Pace interroga Proietti sul futuro dell’elisoccorso umbro

Giunta: interlocuzione con Toscana per potenziare il servizio

L’Assemblea legislativa dell’Umbria ha visto oggi la discussione dell’interrogazione a risposta immediata sulla collaborazione tra Umbria e Toscana per il servizio di elisoccorso, promossa da Eleonora Pace (FdI), con il sostegno di Matteo Giambartolomei (FdI) e Donatella Tesei (Lega). La consigliera ha chiesto alla presidente della Giunta, Stefania Proietti, chiarimenti sulle intenzioni della Regione dopo il ritiro del protocollo con la Toscana, se si manterrà un modello di collaborazione nelle zone di confine o se l’approccio sarà rivisto radicalmente, e quali garanzie saranno offerte per preservare l’autonomia del servizio umbro.

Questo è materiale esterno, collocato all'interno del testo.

- Bekker-Jensen S et al. (2010) HERC2 coordinates ubiquitin-dependent assembly of DNA repair factors on damaged chromosomes. Nat Cell Biol. PMID 20023648
- Kwak Y et al. (2013) Cyclin-dependent kinase 5 (Cdk5) regulates the function of CLOCK protein by direct phosphorylation. J Biol Chem. PMID 24235147
- Eichinger CS et al. (2011) 9-1-1: PCNA's specialized cousin. Trends Biochem Sci. PMID 21978893
- Zhou H et al. (2004) Bcl10 activates the NF-kappaB pathway through ubiquitination of NEMO. Nature. PMID 14695475
- Müller B et al. (2007) DNA-activated protein kinase functions in a newly observed S phase checkpoint that links histone mRNA abundance with DNA replication. J Cell Biol. PMID 18158334
- Wei SJ et al. (2008) Identification of a specific motif of the DSS1 protein required for proteasome interaction and p53 protein degradation. J Mol Biol. PMID 18775730
- Itakura E et al. (2004) ATR-dependent phosphorylation of ATRIP in response to genotoxic stress. Biochem Biophys Res Commun. PMID 15451423
- Opresko PL et al. (2009) The Werner syndrome helicase/exonuclease processes mobile D-loops through branch migration and degradation. PLoS One. PMID 19283071
- Martin N et al. (2012) Physical and functional interaction between PML and TBX2 in the establishment of cellular senescence. EMBO J. PMID 22002537
- Park MS et al. (1996) Physical interaction between human RAD52 and RPA is required for homologous recombination in mammalian cells. J Biol Chem. PMID 8702565
Regulon: Araha.0947s0001 targets
Species: Arabidopsis halleri
Database: PlantRegMap
Method: promoter scan with the factor's binding motif, no further support

Genes with the motif in their promoter (123):
Araha.4647s0009, Araha.12168s0008, Araha.6970s0009, Araha.2449s0009, Araha.10590s0003, Araha.0661s0012, Araha.11104s0005, Araha.0661s0009, Araha.27097s0001, Araha.2212s0002, Araha.25545s0002, Araha.3199s0022, Araha.3362s0055, Araha.40600s0003, Araha.43517s0003, Araha.27667s0001, Araha.19583s0005, Araha.24820s0002, Araha.2152s0037, Araha.41100s0001, Araha.3362s0006, Araha.39348s0001, Araha.12447s0001, Araha.1971s0015, Araha.36294s0002,
Araha.10572s0012, Araha.1403s0012, Araha.51150s0001, Araha.29448s0001, Araha.25545s0001, Araha.1071s0001, Araha.10380s0001, Araha.2771s0006, Araha.25051s0004, Araha.9776s0004, Araha.12673s0001, Araha.20764s0001, Araha.11756s0351, Araha.2084s0002, Araha.22906s0001, Araha.11129s0002, Araha.10643s0016, Araha.3093s0014, Araha.2991s0002, Araha.9878s0002, Araha.15654s0001, Araha.35607s0006, Araha.1049s0003, Araha.21335s0002, Araha.26365s0004,
Araha.28802s0002, Araha.0795s0002, Araha.2773s0026, Araha.59992s0001, Araha.19157s0015, Araha.1084s0050, Araha.6616s0009, Araha.1545s0007, Araha.12053s0011, Araha.23511s0002, Araha.7337s0001, Araha.69026s0001, Araha.48254s0001, Araha.5052s0026, Araha.14080s0001, Araha.10590s0002, Araha.3726s0007, Araha.1545s0013, Araha.7900s0001, Araha.70628s0002, Araha.18846s0005, Araha.4820s0015, Araha.28244s0003, Araha.7988s0001, Araha.6699s0014,
Araha.64625s0001, Araha.14819s0004, Araha.27646s0003, Araha.9878s0001, Araha.4736s0004, Araha.21597s0001, Araha.0396s0005, Araha.23368s0013, Araha.6372s0001, Araha.5052s0033, Araha.11952s0005, Araha.20565s0005, Araha.6872s0006, Araha.2258s0013, Araha.9061s0010, Araha.45569s0001, Araha.4056s0003, Araha.1403s0011, Araha.1612s0032, Araha.5204s0006, Araha.5150s0005, Araha.41861s0001, Araha.4791s0002, Araha.2112s0002, Araha.3284s0013,
Araha.21283s0003, Araha.19413s0008, Araha.15845s0001, Araha.0898s0012, Araha.5635s0015, Araha.52102s0003, Araha.14705s0002, Araha.68360s0002, Araha.1431s0001, Araha.2119s0013, Araha.17999s0001, Araha.33702s0009, Araha.4954s0013, Araha.1602s0011, Araha.10616s0008, Araha.24378s0004, Araha.4996s0018, Araha.4837s0006, Araha.12281s0002, Araha.5150s0004, Araha.38410s0001, Araha.6120s0004, Araha.58796s0001
Organism: Mus musculus (translated from human by orthology)

Regulation collected from pathway and interaction resources:
Ar (Androgen receptor) regulates transcription of [this gene product] [HTRIdb; PMID 20610535]
Foxp3 (Forkhead box protein P3) regulates transcription of [this gene product] [HTRIdb; PMID 20554955]
Binding partners, no direction known: Calm1 [HINT, HuRI; PMID 35709258]; Cetn1 [HINT, HuRI, IntAct; PMID 33961781, 25416956, 29892012, 31515488, 32296183]; Cetn2 [HINT, HuRI, IntAct; PMID 33961781, 35271311, 35709258, 25416956, 29892012, 31515488, 32296183]; Cetn3 [HINT, HuRI, IntAct; PMID 33961781, 35271311, 35709258, 25416956, 27107012, 29892012, 31515488, 32296183]; Fam161a [HuRI, IntAct; PMID 25416956, 29892012, 31515488]

Target: Poc5
Identifier: Q9DBS8
Protein name: Centrosomal protein POC5
# RNA processing > RNA surveillance > exosome complex > EXO9 core complex > component RRP43

Organism: Hordeum vulgare
Source: MapMan bin assignment (PLAZA 5.0)

Genes assigned to this bin (1):
- Horvu_MOREX_4H01G081200

Identifier: 16.4.1.1.4
Parent terms: is a RNA processing > RNA surveillance > exosome complex > EXO9 core complex
Path2Models BMID000000141600: Inositol phosphate metabolism
Organism: Pyrobaculum aerophilum (strain ATCC 51768 / IM2 / DSM 7523 / JCM 9630 / NBRC 100827)
5 reactions and 3 genes.
The model assigns no subsystems; reactions are grouped by the KEGG pathway of their KEGG reaction. Arrows are two-way because the pipeline did not curate directions.

1. D-glyceraldehyde-3-phosphate aldose-ketose-isomerase (MNXR5115_i), EC 5.3.1.1
   glycerone phosphate <-> D-glyceraldehyde 3-phosphate  (intracellular)
   Genes: tpiA

2. 1D-myo-inositol-3-phosphate lyase (isomerizing) (MNXR60386_i), EC 5.5.1.4
   beta-D-glucose 6-phosphate(2-) <-> 1D-myo-inositol 3-phosphate(2-)  (intracellular)
   Genes: PAE_RS05750

3. 1D-myo-Inositol 3-phosphate phosphohydrolase (MNXR3546_i), EC 3.1.3.25
   H2O + 1D-myo-inositol 3-phosphate(2-) <-> myo-inositol + phosphate  (intracellular)
   Genes: PAE_RS10335

4. 1D-myo-Inositol 4-phosphate phosphohydrolase (MNXR3547_i), EC 3.1.3.25
   H2O + 1D-myo-inositol 4-phosphate(2-) <-> myo-inositol + phosphate  (intracellular)
   Genes: PAE_RS10335

5. 1D-myo-Inositol 1-phosphate phosphohydrolase (MNXR3542_i), EC 3.1.3.25
   H2O + 1D-myo-inositol 1-phosphate(2-) <-> myo-inositol + phosphate  (intracellular)
   Genes: PAE_RS10335
Organism: Gossypium raimondii
Source: PlantRegMap (part 1 of 2)
Method: promoter scan with the factor's binding motif, no further support

Genes with the motif in their promoter (1969):
Gorai.004G046000 Gorai.008G141900 Gorai.002G157700 Gorai.007G211800 Gorai.013G064700 Gorai.010G165600 Gorai.013G078800 Gorai.013G022700 Gorai.009G259200 Gorai.002G036600 Gorai.013G150400 Gorai.006G049100 Gorai.011G024900 Gorai.009G179400 Gorai.011G208500 Gorai.013G020700 Gorai.006G060000 Gorai.004G138600 Gorai.008G205300 Gorai.012G095400 Gorai.005G034900 Gorai.009G316300 Gorai.004G088400 Gorai.004G276100 Gorai.010G001800
Gorai.005G012700 Gorai.007G362500 Gorai.001G166500 Gorai.005G232500 Gorai.008G296400 Gorai.002G129600 Gorai.013G166300 Gorai.006G224800 Gorai.006G192700 Gorai.010G001500 Gorai.001G116700 Gorai.002G182800 Gorai.004G267700 Gorai.006G094800 Gorai.008G235800 Gorai.002G060000 Gorai.005G196100 Gorai.001G205100 Gorai.013G193300 Gorai.003G073500 Gorai.003G145000 Gorai.007G375000 Gorai.005G136600 Gorai.006G213300 Gorai.010G020400
Gorai.004G218000 Gorai.010G077000 Gorai.013G030200 Gorai.011G026200 Gorai.006G241900 Gorai.009G029300 Gorai.013G080900 Gorai.003G182200 Gorai.010G181400 Gorai.009G377100 Gorai.008G082000 Gorai.011G026900 Gorai.007G111400 Gorai.003G182500 Gorai.008G025400 Gorai.013G065200 Gorai.012G107800 Gorai.012G030700 Gorai.003G179400 Gorai.007G083600 Gorai.007G236500 Gorai.004G189000 Gorai.007G187800 Gorai.001G130000 Gorai.007G359200
Gorai.005G221800 Gorai.013G058500 Gorai.001G135000 Gorai.003G163100 Gorai.004G087600 Gorai.013G062600 Gorai.004G139300 Gorai.004G030100 Gorai.005G015000 Gorai.010G047700 Gorai.004G206900 Gorai.005G065500 Gorai.011G274300 Gorai.003G157300 Gorai.004G165800 Gorai.002G110800 Gorai.013G186400 Gorai.005G010300 Gorai.004G159400 Gorai.007G174100 Gorai.010G137200 Gorai.007G044300 Gorai.008G014700 Gorai.009G104500 Gorai.007G136400
Gorai.003G026500 Gorai.009G394800 Gorai.006G098200 Gorai.001G142000 Gorai.004G094200 Gorai.004G279900 Gorai.011G141700 Gorai.009G286700 Gorai.006G131300 Gorai.001G073100 Gorai.010G056200 Gorai.003G078800 Gorai.001G225500 Gorai.007G009300 Gorai.008G171400 Gorai.005G059300 Gorai.006G001700 Gorai.011G038000 Gorai.010G105300 Gorai.013G021800 Gorai.010G195800 Gorai.003G015600 Gorai.001G019100 Gorai.008G284500 Gorai.010G100100
Gorai.007G355100 Gorai.013G143400 Gorai.009G006900 Gorai.009G099100 Gorai.008G170100 Gorai.001G005600 Gorai.011G141100 Gorai.006G240700 Gorai.010G070900 Gorai.004G278700 Gorai.010G105700 Gorai.005G025500 Gorai.004G160000 Gorai.001G270400 Gorai.011G021200 Gorai.012G169400 Gorai.009G123700 Gorai.007G341300 Gorai.008G183200 Gorai.001G183800 Gorai.005G262800 Gorai.004G136800 Gorai.011G007500 Gorai.006G002300 Gorai.011G035600
Gorai.007G150100 Gorai.009G083200 Gorai.004G077500 Gorai.007G219500 Gorai.008G007400 Gorai.007G006300 Gorai.001G015800 Gorai.011G180000 Gorai.004G062300 Gorai.010G076700 Gorai.011G150400 Gorai.009G259500 Gorai.007G138900 Gorai.007G358900 Gorai.008G158200 Gorai.009G332300 Gorai.011G285600 Gorai.007G076500 Gorai.005G104000 Gorai.002G207300 Gorai.004G256300 Gorai.008G111100 Gorai.002G003600 Gorai.005G009400 Gorai.010G256100
Gorai.006G025500 Gorai.008G165000 Gorai.012G010400 Gorai.007G045400 Gorai.001G191800 Gorai.007G128600 Gorai.013G209100 Gorai.011G244300 Gorai.004G047700 Gorai.003G181900 Gorai.002G222300 Gorai.004G210000 Gorai.008G260200 Gorai.006G000400 Gorai.001G213500 Gorai.002G226700 Gorai.007G322500 Gorai.004G007400 Gorai.007G129600 Gorai.005G253200 Gorai.006G107800 Gorai.004G263700 Gorai.005G243900 Gorai.008G136400 Gorai.010G217700
Gorai.004G186900 Gorai.009G101700 Gorai.006G010700 Gorai.011G171800 Gorai.011G069200 Gorai.004G031600 Gorai.001G103900 Gorai.005G261900 Gorai.005G214000 Gorai.011G003400 Gorai.011G061800 Gorai.005G099100 Gorai.004G227600 Gorai.012G055700 Gorai.004G232000 Gorai.009G078000 Gorai.008G184400 Gorai.007G250600 Gorai.013G037500 Gorai.003G037800 Gorai.009G190800 Gorai.005G024400 Gorai.009G426400 Gorai.008G178200 Gorai.007G359000
Gorai.004G230700 Gorai.006G233400 Gorai.012G185900 Gorai.007G250400 Gorai.012G172900 Gorai.011G019800 Gorai.001G166400 Gorai.007G040600 Gorai.011G077000 Gorai.009G406700 Gorai.011G124700 Gorai.001G025600 Gorai.004G111600 Gorai.012G036600 Gorai.001G276800 Gorai.001G122700 Gorai.003G104300 Gorai.010G048300 Gorai.010G223800 Gorai.012G123300 Gorai.011G239700 Gorai.009G272500 Gorai.004G159100 Gorai.013G202300 Gorai.011G049500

Secondo quanto riportato da fonte Acs, Pace ha sottolineato come il protocollo originario del 22 luglio avesse suscitato preoccupazioni sulla possibile riduzione dell’autonomia dell’elisoccorso “Nibbio”, sospeso poi dal Consiglio regionale toscano. La Giunta umbra ha formalmente ritirato la delibera il 31 luglio, citando la necessità di integrazioni. Fino a febbraio 2024, il servizio condiviso con le Marche aveva mostrato criticità operative e costi elevati. Dall’attivazione del servizio ‘Nibbio’ a fine febbraio 2024 fino a luglio 2025, gli interventi registrati sono stati 498, evidenziando il ruolo strategico del servizio per i cittadini umbri.

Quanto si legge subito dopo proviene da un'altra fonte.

A KEGG organism pathway
Organism: Thermothielavioides terrestris (Eukaryotes > Fungi > Ascomycetes > Sordariomycetes)

Reaction sequence 1
1. L-Glutamate => N-Acetyl-L-glutamate. Acetyl-CoA + L-Glutamate <=> CoA + N-Acetyl-L-glutamate (R00259, EC 2.3.1.1). Catalysed by amino-acid N-acetyltransferase: THITE_2115397; glutamate N-acetyltransferase / amino-acid N-acetyltransferase: THITE_2106867.
2. N-Acetyl-L-glutamate => N-Acetyl-L-glutamate 5-phosphate. ATP + N-Acetyl-L-glutamate <=> ADP + N-Acetyl-L-glutamate 5-phosphate (R02649, EC 2.7.2.8). Catalysed by N-acetyl-gamma-glutamyl-phosphate reductase / acetylglutamate kinase: THITE_2112855.
3. N-Acetyl-L-glutamate 5-phosphate => N-Acetyl-L-glutamate 5-semialdehyde. N-Acetyl-L-glutamate 5-semialdehyde + Orthophosphate + NADP+ <=> N-Acetyl-L-glutamate 5-phosphate + NADPH + H+ (R03443, EC 1.2.1.38). Catalysed by N-acetyl-gamma-glutamyl-phosphate reductase / acetylglutamate kinase: THITE_2112855.
4. N-Acetyl-L-glutamate 5-semialdehyde => N-Acetylornithine. N-Acetylornithine + 2-Oxoglutarate <=> N-Acetyl-L-glutamate 5-semialdehyde + L-Glutamate (R02283, EC 2.6.1.11). Catalysed by acetylornithine aminotransferase: THITE_2124609.
5. N-Acetylornithine <=> L-Ornithine. N-Acetylornithine + L-Glutamate <=> L-Ornithine + N-Acetyl-L-glutamate (R02282, EC 2.3.1.35). Catalysed by glutamate N-acetyltransferase / amino-acid N-acetyltransferase: THITE_2106867.

Reaction sequence 2
1. Carbamoyl phosphate + L-Ornithine => L-Citrulline. Carbamoyl phosphate + L-Ornithine <=> Orthophosphate + L-Citrulline (R01398, EC 2.1.3.3). Catalysed by ornithine carbamoyltransferase: THITE_2124259.
2. L-Citrulline + L-Aspartate => N-(L-Arginino)succinate. ATP + L-Citrulline + L-Aspartate <=> AMP + Diphosphate + N-(L-Arginino)succinate (R01954, EC 6.3.4.5). Catalysed by argininosuccinate synthase: THITE_2124533.
3. N-(L-Arginino)succinate => L-Arginine + Fumarate. N-(L-Arginino)succinate <=> Fumarate + L-Arginine (R01086, EC 4.3.2.1). Catalysed by argininosuccinate lyase: THITE_2111107.

Reaction sequence 3
1. Ammonia => L-Glutamine. ATP + L-Glutamate + Ammonia <=> ADP + Orthophosphate + L-Glutamine (R00253, EC 6.3.1.2). Catalysed by glutamine synthetase: THITE_2111259, THITE_2170008, THITE_66942.
2. L-Glutamine => Carbamoyl phosphate. 2 ATP + L-Glutamine + HCO3- + H2O <=> 2 ADP + Orthophosphate + L-Glutamate + Carbamoyl phosphate (R00575, EC 6.3.5.5). Catalysed by carbamoyl-phosphate synthase large subunit: THITE_2112231; carbamoyl-phosphate synthase small subunit: THITE_2170362; carbamoyl-phosphate synthase / aspartate carbamoyltransferase: THITE_2115457.
3. Carbamoyl phosphate => L-Citrulline. Reaction R01398 (THITE_2124259), as in step 1 of reaction sequence 2.
4. L-Citrulline => N-(L-Arginino)succinate. Reaction R01954 (THITE_2124533), as in step 2 of reaction sequence 2.
5. N-(L-Arginino)succinate => L-Arginine. Reaction R01086 (THITE_2111107), as in step 3 of reaction sequence 2.
6. L-Arginine => CO2 + Ammonia. Reaction R13308. No gene of this genome is placed on this step.

Further reactions
* L-Arginine => L-Ornithine + Urea. L-Arginine + H2O <=> L-Ornithine + Urea (R00551, EC 3.5.3.1). Catalysed by arginase: THITE_2116544.
* L-Glutamate <=> Ammonia. L-Glutamate + NAD+ + H2O <=> 2-Oxoglutarate + Ammonia + NADH + H+ (R00243, EC 1.4.1.2). Catalysed by glutamate dehydrogenase: THITE_2119193.
* L-Glutamate <=> Ammonia. L-Glutamate + NADP+ + H2O <=> 2-Oxoglutarate + Ammonia + NADPH + H+ (R00248, EC 1.4.1.4). Catalysed by glutamate dehydrogenase (NADP+): THITE_2107687.
* L-Glutamine => Ammonia. L-Glutamine + H2O <=> L-Glutamate + Ammonia (R00256, EC 6.3.5.5). Catalysed by carbamoyl-phosphate synthase large subunit: THITE_2112231; carbamoyl-phosphate synthase small subunit: THITE_2170362; carbamoyl-phosphate synthase / aspartate carbamoyltransferase: THITE_2115457.
* Urea => Ammonia + HCO3-. Urea + 2 H2O <=> HCO3- + 2 Ammonia (R13420, EC 3.5.1.5). Catalysed by urease: THITE_2113576.
* 2-Oxoglutarate => L-Glutamate. L-Alanine + 2-Oxoglutarate <=> Pyruvate + L-Glutamate (R00258, EC 2.6.1.2). Catalysed by alanine transaminase: THITE_2109783.
* 2-Oxoglutarate => L-Glutamate. L-Aspartate + 2-Oxoglutarate <=> Oxaloacetate + L-Glutamate (R00355, EC 2.6.1.1). Catalysed by aspartate aminotransferase, cytoplasmic: THITE_2116099; aspartate aminotransferase, mitochondrial: THITE_2097947.

This pathway is Arginine biosynthesis - Thermothielavioides terrestris.
KEGG pathway ttt00220
Class: Metabolism > Amino acid metabolism

Modules complete in this genome
* Ornithine biosynthesis, glutamate => ornithine (M00028)
* Arginine biosynthesis, ornithine => arginine (M00844)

La presidente Proietti ha chiarito che l’obiettivo resta il potenziamento del servizio, soprattutto nelle zone di confine, e che l’intesa con la Toscana punta a ottimizzare la collaborazione senza limitare l’autonomia regionale. L’interlocuzione prosegue informalmente, in attesa delle elezioni regionali, per affrontare vari temi, non solo l’elisoccorso. Il protocollo, ha aggiunto, è pensato per migliorare la tempestività e l’efficacia degli interventi, soprattutto in aree con orografia complessa, garantendo assistenza rapida e salvando vite umane.

In replica, Pace ha espresso insoddisfazione, criticando la definizione di “potenziamento” usata dalla Giunta e sollecitando maggiore chiarezza per evitare compromissioni di un servizio conquistato nella legislatura precedente.